# [Task goal]
In the entries below, which lines run from the one containing "Column: 41467_2025_67403_MOESM4_ESM.xlsx-Fig_2a-Protein_name" to the one containing "YTHDF2, SKP1, DCAF1"? Copy exactly those lines, ends included, and no others.

# [Input data]
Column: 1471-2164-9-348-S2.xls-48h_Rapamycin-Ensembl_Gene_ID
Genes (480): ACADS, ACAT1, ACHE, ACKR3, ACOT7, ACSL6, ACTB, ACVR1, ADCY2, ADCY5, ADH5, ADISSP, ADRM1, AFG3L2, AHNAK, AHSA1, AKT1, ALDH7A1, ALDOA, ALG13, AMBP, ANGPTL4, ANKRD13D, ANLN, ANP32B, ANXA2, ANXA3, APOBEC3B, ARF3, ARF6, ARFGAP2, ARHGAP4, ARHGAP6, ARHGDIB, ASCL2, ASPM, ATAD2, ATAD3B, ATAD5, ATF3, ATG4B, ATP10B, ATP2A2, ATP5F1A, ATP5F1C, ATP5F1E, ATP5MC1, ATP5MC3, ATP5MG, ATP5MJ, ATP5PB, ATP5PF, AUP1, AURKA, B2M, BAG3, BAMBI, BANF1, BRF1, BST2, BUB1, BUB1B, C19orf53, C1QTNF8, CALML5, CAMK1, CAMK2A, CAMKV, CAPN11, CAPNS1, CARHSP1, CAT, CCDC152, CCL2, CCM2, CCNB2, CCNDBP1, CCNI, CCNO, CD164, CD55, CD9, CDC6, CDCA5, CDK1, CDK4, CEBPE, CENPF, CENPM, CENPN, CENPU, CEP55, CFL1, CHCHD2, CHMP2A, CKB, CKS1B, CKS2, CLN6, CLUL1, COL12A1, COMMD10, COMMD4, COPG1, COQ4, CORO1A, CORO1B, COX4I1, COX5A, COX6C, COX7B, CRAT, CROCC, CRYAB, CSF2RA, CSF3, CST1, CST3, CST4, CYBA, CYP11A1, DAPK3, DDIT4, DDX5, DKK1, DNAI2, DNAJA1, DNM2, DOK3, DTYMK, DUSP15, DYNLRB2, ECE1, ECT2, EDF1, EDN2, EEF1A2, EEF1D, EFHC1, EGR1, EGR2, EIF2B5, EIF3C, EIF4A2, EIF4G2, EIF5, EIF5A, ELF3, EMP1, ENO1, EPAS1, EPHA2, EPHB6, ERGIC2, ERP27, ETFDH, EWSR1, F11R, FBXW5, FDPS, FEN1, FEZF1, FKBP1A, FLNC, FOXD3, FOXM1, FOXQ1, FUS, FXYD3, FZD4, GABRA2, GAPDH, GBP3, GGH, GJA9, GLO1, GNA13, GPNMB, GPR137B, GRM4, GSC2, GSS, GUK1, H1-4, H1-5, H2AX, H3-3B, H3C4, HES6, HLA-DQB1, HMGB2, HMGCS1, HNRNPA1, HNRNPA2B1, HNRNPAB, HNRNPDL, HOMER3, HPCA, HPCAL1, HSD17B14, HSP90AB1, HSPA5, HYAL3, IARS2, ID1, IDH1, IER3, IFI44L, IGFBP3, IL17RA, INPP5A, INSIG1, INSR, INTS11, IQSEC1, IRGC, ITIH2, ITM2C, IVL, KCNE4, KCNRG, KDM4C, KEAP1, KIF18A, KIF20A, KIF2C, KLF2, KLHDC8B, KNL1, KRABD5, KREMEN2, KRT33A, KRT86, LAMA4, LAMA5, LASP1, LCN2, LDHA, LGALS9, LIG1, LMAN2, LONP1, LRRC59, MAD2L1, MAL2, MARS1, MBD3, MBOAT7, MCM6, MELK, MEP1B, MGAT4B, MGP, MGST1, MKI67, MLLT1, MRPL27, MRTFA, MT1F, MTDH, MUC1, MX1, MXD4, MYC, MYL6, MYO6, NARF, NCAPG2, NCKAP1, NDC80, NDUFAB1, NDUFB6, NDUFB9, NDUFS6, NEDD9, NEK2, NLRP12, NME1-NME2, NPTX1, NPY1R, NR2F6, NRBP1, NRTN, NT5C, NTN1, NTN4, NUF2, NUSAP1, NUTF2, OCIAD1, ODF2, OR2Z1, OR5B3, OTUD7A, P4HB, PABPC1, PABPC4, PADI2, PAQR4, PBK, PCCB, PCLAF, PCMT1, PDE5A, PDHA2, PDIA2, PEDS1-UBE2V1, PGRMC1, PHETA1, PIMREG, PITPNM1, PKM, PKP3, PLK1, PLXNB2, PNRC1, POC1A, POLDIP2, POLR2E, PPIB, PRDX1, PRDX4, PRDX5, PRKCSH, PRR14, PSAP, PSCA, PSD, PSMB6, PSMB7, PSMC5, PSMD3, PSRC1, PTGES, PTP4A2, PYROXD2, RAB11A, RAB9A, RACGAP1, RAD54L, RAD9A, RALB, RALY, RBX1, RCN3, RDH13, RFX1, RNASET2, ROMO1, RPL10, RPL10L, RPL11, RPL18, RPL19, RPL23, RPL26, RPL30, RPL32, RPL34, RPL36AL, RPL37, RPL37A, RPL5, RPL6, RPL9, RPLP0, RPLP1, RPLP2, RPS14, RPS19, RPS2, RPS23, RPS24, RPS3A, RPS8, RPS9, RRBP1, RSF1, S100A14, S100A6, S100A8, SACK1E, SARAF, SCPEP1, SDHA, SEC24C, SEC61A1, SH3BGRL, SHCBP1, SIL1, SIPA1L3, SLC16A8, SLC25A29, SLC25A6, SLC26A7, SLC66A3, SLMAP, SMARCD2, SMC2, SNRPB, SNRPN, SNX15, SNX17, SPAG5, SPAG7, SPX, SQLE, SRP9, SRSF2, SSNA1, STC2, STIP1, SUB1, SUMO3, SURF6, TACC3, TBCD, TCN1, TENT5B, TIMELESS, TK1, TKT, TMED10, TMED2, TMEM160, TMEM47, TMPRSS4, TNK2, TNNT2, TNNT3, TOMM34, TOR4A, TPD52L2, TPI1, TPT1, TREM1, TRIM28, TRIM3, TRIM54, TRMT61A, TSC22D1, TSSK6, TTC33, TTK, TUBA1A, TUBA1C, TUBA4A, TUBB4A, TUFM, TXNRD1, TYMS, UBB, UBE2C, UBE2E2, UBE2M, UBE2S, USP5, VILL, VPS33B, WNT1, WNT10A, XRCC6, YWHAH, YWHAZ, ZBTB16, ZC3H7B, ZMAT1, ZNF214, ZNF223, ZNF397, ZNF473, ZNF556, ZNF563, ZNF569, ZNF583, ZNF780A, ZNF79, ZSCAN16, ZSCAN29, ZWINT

==

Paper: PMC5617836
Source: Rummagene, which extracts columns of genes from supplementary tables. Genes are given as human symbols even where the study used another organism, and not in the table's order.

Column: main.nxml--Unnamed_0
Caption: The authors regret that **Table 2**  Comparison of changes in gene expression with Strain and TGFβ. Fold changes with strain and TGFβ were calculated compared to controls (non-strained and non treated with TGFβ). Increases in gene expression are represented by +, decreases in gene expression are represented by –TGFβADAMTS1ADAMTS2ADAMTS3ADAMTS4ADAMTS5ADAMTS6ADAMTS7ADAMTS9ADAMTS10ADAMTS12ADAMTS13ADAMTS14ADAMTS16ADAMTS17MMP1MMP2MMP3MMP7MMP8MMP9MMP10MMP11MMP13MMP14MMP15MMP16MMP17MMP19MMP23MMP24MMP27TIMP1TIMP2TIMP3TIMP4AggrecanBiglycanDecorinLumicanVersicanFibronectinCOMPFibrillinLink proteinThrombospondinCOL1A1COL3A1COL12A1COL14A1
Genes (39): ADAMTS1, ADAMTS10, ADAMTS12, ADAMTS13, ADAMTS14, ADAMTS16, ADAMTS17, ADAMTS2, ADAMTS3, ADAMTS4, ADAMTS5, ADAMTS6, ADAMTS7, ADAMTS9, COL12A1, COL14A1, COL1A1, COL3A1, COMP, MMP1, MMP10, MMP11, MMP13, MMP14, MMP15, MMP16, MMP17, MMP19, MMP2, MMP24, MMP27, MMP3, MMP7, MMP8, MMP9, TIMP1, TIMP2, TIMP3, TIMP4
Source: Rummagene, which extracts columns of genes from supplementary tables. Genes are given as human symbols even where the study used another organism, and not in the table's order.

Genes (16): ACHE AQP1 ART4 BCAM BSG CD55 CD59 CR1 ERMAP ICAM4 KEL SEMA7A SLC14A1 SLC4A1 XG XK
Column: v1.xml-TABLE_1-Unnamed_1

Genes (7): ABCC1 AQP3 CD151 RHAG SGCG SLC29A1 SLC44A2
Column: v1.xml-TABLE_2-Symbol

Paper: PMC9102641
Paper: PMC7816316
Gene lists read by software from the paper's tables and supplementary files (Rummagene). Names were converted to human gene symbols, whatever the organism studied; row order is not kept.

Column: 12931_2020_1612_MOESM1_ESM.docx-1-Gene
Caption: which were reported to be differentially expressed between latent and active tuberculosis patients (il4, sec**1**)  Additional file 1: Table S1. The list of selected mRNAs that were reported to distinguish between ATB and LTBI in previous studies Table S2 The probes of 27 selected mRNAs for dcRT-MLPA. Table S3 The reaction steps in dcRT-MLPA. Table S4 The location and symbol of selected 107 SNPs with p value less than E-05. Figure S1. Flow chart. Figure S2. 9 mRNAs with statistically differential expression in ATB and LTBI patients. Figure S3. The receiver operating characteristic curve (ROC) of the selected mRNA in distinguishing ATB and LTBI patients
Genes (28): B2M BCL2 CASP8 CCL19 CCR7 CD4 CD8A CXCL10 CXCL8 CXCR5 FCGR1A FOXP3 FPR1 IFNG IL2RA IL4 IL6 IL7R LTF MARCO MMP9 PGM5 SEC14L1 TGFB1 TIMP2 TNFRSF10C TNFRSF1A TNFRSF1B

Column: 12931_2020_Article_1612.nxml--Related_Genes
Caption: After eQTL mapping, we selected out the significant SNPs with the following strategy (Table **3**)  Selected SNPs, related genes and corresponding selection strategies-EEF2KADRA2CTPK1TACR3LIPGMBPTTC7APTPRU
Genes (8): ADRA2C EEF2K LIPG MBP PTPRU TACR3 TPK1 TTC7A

...

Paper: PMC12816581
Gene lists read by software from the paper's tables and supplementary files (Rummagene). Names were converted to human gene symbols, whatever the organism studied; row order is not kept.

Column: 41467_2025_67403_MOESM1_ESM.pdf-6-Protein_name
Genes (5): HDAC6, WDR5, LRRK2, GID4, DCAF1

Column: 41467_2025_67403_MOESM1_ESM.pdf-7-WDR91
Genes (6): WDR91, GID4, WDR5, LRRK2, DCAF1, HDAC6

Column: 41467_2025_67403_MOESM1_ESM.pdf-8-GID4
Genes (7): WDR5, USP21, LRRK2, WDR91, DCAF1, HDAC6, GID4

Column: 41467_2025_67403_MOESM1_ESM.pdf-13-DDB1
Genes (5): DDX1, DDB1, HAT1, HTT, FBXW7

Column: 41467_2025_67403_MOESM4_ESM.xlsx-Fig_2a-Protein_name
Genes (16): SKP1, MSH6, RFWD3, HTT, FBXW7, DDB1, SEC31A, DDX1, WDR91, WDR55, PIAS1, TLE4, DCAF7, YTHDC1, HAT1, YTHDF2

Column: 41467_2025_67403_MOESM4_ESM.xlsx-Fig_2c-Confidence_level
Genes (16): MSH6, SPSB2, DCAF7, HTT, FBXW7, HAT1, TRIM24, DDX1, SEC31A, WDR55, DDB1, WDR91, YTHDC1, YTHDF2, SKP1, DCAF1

# [Expected answer]
Column: 41467_2025_67403_MOESM4_ESM.xlsx-Fig_2a-Protein_name
Genes (16): SKP1, MSH6, RFWD3, HTT, FBXW7, DDB1, SEC31A, DDX1, WDR91, WDR55, PIAS1, TLE4, DCAF7, YTHDC1, HAT1, YTHDF2

Column: 41467_2025_67403_MOESM4_ESM.xlsx-Fig_2c-Confidence_level
Genes (16): MSH6, SPSB2, DCAF7, HTT, FBXW7, HAT1, TRIM24, DDX1, SEC31A, WDR55, DDB1, WDR91, YTHDC1, YTHDF2, SKP1, DCAF1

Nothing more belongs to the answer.